* _Task goal_
Your job with the data below is to output exactly the lines from the one holding "Modules complete in" down to the one holding "- Thiamine salvage", both included, and no others.
┄┄┄┄┄┄┄┄┄┄
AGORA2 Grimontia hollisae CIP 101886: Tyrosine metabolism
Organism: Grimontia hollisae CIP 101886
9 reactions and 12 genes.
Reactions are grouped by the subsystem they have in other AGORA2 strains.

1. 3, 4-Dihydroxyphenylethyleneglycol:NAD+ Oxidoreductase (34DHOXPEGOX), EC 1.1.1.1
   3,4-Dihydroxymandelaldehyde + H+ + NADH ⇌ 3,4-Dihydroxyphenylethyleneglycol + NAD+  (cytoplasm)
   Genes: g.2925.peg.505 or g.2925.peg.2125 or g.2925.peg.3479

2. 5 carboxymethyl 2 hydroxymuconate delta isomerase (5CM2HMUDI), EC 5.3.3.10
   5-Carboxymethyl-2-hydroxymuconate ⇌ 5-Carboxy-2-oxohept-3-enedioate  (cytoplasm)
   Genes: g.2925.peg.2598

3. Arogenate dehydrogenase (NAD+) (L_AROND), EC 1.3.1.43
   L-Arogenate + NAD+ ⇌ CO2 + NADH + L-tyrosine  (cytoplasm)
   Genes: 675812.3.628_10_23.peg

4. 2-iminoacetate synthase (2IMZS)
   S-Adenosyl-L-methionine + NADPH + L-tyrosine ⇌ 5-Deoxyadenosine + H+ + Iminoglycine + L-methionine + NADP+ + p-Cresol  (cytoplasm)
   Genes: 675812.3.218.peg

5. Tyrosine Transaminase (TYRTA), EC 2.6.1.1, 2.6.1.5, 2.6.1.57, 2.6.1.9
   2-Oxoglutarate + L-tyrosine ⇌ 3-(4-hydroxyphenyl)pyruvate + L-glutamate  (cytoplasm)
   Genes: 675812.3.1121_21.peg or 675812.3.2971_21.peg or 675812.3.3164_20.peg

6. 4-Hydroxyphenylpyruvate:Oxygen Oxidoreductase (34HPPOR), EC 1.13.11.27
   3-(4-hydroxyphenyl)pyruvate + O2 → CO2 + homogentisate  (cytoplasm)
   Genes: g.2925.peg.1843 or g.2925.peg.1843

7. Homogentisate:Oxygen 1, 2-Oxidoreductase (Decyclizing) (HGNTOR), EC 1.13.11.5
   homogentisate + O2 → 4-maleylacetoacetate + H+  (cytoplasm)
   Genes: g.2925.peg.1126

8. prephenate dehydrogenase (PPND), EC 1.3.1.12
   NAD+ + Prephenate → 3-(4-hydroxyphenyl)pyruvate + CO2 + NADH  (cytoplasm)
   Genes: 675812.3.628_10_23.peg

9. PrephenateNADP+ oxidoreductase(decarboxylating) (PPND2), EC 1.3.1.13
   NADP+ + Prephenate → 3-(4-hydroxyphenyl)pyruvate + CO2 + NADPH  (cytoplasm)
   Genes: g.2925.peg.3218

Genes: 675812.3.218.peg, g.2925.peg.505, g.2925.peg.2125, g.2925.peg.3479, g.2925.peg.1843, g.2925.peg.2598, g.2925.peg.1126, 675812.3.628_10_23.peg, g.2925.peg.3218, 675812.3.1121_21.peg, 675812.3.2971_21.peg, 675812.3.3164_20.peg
┄┄┄┄┄┄┄┄┄┄
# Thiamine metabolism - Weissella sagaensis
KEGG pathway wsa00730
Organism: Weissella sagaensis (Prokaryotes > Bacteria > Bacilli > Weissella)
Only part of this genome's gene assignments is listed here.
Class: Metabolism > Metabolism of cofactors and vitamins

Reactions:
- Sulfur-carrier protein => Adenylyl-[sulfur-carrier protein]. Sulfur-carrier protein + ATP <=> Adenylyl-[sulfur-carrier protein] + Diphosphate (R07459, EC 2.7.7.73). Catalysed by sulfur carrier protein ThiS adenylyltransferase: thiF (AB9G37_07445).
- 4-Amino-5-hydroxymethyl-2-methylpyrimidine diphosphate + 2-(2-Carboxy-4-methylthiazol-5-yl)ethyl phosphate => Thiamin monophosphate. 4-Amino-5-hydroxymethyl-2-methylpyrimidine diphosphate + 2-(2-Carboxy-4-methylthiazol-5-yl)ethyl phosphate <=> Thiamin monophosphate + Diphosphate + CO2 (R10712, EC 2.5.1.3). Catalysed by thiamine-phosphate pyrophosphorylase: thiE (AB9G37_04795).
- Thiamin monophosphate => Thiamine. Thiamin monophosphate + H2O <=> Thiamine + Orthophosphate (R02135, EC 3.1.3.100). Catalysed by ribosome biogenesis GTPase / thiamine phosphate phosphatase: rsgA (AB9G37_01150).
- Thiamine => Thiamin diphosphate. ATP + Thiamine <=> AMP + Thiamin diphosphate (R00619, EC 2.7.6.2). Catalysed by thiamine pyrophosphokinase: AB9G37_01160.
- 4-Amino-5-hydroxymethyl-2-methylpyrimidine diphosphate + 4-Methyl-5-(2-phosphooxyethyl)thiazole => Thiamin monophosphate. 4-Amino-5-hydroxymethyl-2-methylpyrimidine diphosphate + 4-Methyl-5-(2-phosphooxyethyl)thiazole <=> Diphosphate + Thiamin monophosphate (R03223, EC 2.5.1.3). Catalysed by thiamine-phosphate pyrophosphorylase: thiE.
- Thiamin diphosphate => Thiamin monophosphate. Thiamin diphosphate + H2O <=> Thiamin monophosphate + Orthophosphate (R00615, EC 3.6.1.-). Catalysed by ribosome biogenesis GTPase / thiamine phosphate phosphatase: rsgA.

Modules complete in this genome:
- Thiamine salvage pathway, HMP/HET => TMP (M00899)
┄┄┄┄┄┄┄┄┄┄
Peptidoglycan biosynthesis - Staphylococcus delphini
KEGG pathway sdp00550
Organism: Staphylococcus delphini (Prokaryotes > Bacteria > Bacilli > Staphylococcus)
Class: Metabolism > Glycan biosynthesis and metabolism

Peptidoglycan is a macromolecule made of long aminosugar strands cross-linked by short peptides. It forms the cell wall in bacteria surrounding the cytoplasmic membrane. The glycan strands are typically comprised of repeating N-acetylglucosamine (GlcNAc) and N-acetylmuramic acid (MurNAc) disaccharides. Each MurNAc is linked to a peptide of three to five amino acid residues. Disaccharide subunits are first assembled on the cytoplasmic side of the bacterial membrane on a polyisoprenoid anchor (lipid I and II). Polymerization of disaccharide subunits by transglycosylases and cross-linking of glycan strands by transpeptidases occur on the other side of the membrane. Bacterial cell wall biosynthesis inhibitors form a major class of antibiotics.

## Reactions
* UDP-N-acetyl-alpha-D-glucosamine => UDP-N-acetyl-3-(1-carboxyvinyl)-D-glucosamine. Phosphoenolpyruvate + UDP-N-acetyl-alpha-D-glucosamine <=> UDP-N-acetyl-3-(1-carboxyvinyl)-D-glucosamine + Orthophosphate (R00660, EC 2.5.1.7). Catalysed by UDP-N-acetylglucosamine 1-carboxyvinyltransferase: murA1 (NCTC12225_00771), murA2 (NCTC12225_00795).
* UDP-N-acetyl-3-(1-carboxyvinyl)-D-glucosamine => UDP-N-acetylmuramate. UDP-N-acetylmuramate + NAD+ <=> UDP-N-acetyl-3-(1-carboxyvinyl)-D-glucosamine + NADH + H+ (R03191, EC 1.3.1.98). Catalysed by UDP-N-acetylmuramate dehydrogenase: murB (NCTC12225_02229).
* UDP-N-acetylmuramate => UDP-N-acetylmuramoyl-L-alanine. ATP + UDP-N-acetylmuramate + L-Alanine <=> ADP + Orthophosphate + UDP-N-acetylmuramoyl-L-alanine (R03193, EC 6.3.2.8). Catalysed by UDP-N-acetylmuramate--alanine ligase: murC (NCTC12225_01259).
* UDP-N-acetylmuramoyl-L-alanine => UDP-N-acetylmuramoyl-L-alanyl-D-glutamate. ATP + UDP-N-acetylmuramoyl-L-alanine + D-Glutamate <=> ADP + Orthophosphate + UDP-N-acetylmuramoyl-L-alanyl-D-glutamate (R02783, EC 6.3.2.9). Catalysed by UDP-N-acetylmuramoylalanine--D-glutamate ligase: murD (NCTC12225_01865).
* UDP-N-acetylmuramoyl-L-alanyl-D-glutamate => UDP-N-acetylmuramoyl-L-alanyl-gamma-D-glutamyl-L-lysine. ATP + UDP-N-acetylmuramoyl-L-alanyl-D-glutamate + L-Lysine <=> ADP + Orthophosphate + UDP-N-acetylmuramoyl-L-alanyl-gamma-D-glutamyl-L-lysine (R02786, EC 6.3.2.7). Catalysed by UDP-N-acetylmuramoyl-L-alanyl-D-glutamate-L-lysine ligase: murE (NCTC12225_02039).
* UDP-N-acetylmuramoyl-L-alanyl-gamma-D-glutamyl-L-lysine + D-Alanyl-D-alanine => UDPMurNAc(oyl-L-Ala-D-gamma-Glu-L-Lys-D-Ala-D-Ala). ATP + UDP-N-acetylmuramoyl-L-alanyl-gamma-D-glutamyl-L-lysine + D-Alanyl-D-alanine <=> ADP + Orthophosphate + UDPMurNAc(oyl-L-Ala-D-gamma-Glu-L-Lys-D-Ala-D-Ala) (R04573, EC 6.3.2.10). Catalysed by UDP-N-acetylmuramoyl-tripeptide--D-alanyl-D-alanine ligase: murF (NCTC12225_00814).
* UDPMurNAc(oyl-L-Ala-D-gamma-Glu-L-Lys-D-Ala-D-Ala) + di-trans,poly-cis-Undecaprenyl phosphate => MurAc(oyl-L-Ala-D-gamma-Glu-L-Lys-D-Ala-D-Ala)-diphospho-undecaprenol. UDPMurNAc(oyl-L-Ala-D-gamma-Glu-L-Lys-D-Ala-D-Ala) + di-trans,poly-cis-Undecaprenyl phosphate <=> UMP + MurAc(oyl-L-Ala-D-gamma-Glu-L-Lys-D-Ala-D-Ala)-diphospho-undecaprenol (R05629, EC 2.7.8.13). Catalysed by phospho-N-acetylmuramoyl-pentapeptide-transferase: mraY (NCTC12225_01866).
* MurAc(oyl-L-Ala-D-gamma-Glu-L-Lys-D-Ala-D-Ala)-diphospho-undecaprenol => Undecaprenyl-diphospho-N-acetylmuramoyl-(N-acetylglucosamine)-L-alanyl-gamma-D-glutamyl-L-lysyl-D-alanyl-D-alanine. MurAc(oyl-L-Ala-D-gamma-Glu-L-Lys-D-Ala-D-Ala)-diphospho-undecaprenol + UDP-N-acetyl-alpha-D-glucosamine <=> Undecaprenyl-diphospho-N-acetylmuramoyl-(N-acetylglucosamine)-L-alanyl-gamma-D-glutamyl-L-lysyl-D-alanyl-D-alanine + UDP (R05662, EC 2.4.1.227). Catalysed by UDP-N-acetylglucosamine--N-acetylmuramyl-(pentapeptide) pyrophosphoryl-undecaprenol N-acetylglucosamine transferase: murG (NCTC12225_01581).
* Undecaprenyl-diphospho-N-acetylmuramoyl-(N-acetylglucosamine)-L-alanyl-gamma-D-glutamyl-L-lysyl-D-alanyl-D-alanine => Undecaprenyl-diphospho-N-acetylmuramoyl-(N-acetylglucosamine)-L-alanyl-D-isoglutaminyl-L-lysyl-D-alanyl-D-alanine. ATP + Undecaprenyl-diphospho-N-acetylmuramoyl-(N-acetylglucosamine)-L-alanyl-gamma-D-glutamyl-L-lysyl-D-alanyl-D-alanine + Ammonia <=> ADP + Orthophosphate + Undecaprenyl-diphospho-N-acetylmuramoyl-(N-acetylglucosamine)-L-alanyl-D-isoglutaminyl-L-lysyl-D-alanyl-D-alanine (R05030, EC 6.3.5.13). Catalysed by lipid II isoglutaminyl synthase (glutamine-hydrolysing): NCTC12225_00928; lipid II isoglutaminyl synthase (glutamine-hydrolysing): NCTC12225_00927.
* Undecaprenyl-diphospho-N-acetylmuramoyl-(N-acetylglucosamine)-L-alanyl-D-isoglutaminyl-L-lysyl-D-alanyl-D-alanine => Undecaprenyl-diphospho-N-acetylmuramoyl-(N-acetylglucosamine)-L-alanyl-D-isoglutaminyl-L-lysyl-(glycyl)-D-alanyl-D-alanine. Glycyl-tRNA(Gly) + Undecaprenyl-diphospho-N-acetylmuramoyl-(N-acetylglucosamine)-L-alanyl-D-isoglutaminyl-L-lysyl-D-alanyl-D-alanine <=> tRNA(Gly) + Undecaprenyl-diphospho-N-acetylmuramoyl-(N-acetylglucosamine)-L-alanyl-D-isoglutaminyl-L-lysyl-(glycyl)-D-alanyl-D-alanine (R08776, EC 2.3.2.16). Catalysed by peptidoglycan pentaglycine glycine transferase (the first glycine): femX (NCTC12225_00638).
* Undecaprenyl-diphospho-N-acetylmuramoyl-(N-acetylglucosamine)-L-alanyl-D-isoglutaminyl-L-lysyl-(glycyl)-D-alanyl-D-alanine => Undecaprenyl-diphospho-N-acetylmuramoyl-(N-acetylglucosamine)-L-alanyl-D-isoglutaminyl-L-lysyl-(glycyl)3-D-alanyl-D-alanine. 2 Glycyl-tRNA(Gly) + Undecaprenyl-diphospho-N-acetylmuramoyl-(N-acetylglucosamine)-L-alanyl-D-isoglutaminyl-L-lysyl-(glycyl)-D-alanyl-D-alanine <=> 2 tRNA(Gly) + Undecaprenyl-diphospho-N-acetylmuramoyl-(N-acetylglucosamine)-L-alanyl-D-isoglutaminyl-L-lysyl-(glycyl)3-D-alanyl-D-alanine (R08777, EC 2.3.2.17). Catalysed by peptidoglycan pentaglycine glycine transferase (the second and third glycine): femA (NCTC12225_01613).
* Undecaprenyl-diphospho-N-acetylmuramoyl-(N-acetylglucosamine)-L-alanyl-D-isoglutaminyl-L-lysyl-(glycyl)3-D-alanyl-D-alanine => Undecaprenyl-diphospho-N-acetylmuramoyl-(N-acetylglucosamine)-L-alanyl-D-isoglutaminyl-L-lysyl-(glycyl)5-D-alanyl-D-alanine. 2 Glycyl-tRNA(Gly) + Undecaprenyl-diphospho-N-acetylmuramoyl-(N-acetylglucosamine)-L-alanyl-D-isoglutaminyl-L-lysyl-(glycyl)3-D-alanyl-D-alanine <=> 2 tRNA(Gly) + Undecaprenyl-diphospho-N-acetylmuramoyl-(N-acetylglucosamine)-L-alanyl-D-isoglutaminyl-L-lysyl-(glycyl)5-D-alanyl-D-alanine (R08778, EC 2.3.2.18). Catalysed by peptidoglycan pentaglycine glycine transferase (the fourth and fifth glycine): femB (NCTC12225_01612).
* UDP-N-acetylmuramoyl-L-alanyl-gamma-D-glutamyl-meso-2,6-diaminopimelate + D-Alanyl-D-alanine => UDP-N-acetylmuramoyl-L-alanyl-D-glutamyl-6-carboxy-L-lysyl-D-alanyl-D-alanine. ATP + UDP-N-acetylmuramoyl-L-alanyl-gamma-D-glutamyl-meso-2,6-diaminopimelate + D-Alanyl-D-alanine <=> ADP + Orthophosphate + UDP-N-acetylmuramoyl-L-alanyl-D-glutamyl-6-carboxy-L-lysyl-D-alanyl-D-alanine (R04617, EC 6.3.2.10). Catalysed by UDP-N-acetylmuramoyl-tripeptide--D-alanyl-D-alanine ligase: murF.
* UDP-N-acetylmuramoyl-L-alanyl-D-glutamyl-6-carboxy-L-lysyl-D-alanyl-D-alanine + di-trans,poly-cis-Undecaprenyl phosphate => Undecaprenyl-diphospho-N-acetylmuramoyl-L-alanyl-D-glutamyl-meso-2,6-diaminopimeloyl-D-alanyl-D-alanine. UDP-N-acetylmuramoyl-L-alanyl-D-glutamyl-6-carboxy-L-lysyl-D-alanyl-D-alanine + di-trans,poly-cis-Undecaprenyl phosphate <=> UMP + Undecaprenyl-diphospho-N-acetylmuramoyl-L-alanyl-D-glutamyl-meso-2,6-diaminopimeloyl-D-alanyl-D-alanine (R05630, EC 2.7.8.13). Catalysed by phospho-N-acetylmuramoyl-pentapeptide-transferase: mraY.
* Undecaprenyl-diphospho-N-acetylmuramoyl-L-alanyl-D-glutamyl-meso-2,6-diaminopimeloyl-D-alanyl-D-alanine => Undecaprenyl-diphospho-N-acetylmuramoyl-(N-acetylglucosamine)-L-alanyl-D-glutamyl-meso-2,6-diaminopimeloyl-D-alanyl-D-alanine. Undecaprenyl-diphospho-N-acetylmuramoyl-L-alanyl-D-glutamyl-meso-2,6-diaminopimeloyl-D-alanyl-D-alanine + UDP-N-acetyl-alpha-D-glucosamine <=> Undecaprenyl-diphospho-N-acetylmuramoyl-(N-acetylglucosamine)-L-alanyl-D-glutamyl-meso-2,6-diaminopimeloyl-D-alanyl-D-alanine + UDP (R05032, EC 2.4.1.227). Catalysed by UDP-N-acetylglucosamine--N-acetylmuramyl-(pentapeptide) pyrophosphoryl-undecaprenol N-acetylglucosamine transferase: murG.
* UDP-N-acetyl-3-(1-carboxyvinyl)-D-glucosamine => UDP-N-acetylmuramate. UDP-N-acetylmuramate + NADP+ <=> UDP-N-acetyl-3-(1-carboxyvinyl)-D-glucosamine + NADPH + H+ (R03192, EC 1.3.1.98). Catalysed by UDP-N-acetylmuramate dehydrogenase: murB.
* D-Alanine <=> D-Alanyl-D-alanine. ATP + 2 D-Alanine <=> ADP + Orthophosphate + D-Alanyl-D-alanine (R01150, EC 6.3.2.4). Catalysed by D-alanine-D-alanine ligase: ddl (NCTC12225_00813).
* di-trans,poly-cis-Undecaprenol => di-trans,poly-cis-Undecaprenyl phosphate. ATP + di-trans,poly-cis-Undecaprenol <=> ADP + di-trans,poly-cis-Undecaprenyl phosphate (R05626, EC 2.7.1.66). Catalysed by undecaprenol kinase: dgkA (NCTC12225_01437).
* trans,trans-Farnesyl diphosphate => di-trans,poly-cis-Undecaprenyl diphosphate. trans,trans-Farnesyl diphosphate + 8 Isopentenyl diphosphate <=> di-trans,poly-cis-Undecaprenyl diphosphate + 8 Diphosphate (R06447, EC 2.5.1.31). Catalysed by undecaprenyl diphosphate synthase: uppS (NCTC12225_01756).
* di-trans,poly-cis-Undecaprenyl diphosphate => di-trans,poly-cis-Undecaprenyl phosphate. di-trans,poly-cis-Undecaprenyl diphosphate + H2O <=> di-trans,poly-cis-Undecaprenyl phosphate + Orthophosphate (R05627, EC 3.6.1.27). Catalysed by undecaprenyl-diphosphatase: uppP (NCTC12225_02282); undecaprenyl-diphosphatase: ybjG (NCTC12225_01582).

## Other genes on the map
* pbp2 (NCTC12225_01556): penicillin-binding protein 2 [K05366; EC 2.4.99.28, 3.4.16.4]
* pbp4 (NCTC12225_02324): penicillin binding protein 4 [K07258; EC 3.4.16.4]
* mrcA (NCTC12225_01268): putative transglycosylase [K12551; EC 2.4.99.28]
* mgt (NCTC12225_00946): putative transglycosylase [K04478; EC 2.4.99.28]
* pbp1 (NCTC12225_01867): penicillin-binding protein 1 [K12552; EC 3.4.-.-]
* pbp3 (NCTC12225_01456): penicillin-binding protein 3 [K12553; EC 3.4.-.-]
┄┄┄┄┄┄┄┄┄┄
* _Answer area_
Modules complete in this genome:
- Thiamine salvage pathway, HMP/HET => TMP (M00899)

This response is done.